*Problem statement*.
Lines from the line with "dxs (SCLAV_4841, E2PVS4)" to the line with "- Nitrous oxide" in the entries below, and only those, must be output exactly, with both ends included.

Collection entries
==================================================

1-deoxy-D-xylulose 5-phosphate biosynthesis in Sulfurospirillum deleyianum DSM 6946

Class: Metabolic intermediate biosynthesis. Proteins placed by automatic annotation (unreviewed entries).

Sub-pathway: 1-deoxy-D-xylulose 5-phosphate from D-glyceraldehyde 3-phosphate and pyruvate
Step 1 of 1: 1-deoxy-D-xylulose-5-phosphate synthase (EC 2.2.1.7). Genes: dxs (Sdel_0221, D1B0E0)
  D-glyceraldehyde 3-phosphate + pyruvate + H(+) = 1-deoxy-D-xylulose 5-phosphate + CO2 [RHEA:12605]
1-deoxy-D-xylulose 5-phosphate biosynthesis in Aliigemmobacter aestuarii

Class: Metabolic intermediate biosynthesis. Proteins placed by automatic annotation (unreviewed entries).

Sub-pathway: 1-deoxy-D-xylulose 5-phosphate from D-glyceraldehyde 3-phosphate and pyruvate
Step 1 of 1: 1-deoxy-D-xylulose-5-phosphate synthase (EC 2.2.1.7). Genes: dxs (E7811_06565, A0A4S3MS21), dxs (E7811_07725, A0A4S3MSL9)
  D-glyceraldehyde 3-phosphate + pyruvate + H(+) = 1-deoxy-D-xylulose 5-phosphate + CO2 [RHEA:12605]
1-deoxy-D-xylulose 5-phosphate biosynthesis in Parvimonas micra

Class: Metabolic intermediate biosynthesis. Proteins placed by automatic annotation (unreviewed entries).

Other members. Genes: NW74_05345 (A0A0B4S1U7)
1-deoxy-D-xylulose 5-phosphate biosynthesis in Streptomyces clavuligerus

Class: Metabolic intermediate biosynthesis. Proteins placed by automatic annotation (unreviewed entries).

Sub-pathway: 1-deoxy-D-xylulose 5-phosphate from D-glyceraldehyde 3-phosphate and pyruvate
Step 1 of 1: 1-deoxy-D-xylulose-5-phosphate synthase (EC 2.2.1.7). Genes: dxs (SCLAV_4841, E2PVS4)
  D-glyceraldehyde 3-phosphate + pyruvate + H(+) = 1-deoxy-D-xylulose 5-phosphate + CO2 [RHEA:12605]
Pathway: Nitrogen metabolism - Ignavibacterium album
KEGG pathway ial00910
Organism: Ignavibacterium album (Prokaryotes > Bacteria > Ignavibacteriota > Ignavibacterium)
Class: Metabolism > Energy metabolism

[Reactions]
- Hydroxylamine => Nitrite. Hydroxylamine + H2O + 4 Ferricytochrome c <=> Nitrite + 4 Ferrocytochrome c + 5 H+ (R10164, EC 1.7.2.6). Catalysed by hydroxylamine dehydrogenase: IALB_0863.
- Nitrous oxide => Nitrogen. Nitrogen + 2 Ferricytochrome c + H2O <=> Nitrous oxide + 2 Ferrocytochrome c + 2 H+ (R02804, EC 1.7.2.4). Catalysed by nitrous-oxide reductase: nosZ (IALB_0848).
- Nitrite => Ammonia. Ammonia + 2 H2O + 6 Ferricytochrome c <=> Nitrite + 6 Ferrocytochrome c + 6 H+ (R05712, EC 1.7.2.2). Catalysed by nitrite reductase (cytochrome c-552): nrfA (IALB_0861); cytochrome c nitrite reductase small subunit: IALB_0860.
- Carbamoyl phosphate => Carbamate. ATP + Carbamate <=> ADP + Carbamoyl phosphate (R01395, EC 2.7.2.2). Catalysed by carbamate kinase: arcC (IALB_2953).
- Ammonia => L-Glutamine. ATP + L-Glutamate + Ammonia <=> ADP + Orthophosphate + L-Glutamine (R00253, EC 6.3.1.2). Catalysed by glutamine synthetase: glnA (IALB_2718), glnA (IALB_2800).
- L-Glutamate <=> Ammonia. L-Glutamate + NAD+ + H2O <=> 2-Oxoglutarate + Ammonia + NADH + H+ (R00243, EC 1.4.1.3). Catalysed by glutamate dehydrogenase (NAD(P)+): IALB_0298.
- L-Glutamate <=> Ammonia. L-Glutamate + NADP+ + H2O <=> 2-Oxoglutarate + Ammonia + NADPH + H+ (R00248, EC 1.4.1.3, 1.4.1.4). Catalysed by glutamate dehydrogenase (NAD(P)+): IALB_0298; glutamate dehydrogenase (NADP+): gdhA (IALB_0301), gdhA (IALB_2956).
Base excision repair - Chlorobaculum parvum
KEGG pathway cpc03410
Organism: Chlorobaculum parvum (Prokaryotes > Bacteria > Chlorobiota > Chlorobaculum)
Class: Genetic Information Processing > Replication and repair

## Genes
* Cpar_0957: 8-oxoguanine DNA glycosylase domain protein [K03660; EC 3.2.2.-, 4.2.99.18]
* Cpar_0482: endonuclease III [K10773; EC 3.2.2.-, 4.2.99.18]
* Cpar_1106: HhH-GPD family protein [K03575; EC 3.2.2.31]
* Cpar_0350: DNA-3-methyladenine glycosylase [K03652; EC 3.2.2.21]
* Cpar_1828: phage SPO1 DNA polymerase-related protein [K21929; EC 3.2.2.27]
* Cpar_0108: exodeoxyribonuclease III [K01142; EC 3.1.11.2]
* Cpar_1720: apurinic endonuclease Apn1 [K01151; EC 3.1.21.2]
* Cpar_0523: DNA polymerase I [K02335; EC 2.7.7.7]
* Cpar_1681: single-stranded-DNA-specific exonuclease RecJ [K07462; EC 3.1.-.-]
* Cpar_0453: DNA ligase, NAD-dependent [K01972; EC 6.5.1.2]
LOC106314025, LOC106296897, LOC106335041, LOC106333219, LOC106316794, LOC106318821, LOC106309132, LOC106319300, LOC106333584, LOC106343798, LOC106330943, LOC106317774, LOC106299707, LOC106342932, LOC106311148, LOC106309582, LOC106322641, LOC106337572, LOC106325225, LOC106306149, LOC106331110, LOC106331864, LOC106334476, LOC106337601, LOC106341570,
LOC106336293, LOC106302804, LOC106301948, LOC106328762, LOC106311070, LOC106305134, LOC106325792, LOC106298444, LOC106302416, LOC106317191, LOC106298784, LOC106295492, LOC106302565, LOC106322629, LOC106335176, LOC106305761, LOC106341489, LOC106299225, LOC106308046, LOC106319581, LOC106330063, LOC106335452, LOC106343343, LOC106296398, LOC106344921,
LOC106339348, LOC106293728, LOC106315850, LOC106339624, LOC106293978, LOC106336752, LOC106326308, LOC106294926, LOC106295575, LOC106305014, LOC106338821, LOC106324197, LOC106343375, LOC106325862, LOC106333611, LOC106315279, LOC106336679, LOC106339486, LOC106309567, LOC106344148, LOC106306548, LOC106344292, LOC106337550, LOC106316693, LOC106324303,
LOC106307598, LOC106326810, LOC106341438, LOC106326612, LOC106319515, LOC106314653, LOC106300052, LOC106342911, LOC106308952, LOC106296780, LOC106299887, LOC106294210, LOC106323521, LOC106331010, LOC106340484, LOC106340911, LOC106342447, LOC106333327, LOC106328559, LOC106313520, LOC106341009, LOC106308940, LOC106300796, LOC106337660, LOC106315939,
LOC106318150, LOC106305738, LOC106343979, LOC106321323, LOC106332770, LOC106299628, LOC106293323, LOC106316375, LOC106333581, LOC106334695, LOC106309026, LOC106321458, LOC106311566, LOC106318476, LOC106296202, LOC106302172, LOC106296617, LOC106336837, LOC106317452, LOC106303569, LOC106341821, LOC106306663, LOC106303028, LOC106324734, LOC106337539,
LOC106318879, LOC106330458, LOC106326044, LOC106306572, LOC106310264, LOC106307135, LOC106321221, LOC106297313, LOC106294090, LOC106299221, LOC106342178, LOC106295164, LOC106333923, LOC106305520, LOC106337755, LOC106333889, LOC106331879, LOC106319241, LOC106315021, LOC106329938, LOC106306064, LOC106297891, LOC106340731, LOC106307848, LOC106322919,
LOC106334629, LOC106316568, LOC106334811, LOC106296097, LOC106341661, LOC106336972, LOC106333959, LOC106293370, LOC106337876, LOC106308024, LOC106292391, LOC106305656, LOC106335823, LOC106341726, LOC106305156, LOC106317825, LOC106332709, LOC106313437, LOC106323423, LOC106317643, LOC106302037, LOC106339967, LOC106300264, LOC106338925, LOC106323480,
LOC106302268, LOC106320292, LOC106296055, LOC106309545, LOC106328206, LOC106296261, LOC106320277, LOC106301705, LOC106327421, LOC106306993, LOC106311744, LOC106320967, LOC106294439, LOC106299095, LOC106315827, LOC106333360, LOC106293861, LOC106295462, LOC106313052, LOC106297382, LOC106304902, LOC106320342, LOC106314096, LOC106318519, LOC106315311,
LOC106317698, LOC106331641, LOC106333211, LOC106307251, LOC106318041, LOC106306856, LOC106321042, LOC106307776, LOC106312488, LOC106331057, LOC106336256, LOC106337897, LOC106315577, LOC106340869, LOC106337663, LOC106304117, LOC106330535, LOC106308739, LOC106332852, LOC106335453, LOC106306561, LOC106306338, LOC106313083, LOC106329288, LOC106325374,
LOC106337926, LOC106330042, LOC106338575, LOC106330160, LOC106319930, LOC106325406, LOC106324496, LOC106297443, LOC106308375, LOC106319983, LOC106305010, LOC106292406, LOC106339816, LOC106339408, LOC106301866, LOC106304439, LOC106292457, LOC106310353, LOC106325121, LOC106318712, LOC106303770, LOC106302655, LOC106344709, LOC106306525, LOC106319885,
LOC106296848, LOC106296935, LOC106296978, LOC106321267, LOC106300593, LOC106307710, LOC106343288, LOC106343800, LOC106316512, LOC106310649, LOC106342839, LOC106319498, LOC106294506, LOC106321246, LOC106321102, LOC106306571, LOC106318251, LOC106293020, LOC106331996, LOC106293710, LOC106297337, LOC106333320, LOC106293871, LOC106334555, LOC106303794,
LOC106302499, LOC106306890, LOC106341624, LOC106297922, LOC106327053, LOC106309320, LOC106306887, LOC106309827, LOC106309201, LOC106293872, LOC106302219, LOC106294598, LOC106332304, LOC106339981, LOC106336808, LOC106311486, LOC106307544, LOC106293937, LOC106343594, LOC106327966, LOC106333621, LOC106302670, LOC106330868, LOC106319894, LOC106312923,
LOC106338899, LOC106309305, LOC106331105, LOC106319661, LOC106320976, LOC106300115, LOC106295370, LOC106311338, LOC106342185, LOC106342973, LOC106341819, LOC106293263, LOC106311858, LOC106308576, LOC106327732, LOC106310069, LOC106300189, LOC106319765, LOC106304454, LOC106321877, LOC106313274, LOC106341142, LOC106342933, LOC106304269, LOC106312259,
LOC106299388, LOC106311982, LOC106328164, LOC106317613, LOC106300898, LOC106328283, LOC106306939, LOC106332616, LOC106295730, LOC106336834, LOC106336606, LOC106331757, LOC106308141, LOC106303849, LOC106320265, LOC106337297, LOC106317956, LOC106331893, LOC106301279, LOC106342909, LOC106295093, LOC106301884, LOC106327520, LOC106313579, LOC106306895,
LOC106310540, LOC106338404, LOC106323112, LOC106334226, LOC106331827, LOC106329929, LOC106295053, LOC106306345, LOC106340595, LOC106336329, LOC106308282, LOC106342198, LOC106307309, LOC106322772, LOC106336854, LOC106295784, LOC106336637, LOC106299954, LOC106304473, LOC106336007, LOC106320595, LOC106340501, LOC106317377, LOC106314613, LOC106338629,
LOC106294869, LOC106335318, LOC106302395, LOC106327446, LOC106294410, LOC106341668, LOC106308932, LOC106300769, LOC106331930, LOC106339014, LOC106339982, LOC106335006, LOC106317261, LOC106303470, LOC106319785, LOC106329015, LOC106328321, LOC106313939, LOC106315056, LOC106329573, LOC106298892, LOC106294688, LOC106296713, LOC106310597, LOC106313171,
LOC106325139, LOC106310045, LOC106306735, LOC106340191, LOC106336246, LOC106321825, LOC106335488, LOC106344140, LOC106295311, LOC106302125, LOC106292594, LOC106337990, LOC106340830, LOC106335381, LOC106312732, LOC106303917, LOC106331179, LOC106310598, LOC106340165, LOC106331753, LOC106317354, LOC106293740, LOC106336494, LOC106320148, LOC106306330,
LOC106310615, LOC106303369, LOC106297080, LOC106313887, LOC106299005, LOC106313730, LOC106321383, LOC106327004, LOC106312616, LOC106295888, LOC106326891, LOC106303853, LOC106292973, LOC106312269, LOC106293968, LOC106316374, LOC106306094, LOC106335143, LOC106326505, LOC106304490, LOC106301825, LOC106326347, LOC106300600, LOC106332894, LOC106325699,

==================================================

*Output for this task*.
Step 1 of 1: 1-deoxy-D-xylulose-5-phosphate synthase (EC 2.2.1.7). Genes: dxs (SCLAV_4841, E2PVS4)
  D-glyceraldehyde 3-phosphate + pyruvate + H(+) = 1-deoxy-D-xylulose 5-phosphate + CO2 [RHEA:12605]
Pathway: Nitrogen metabolism - Ignavibacterium album
KEGG pathway ial00910
Organism: Ignavibacterium album (Prokaryotes > Bacteria > Ignavibacteriota > Ignavibacterium)
Class: Metabolism > Energy metabolism

[Reactions]
- Hydroxylamine => Nitrite. Hydroxylamine + H2O + 4 Ferricytochrome c <=> Nitrite + 4 Ferrocytochrome c + 5 H+ (R10164, EC 1.7.2.6). Catalysed by hydroxylamine dehydrogenase: IALB_0863.
- Nitrous oxide => Nitrogen. Nitrogen + 2 Ferricytochrome c + H2O <=> Nitrous oxide + 2 Ferrocytochrome c + 2 H+ (R02804, EC 1.7.2.4). Catalysed by nitrous-oxide reductase: nosZ (IALB_0848).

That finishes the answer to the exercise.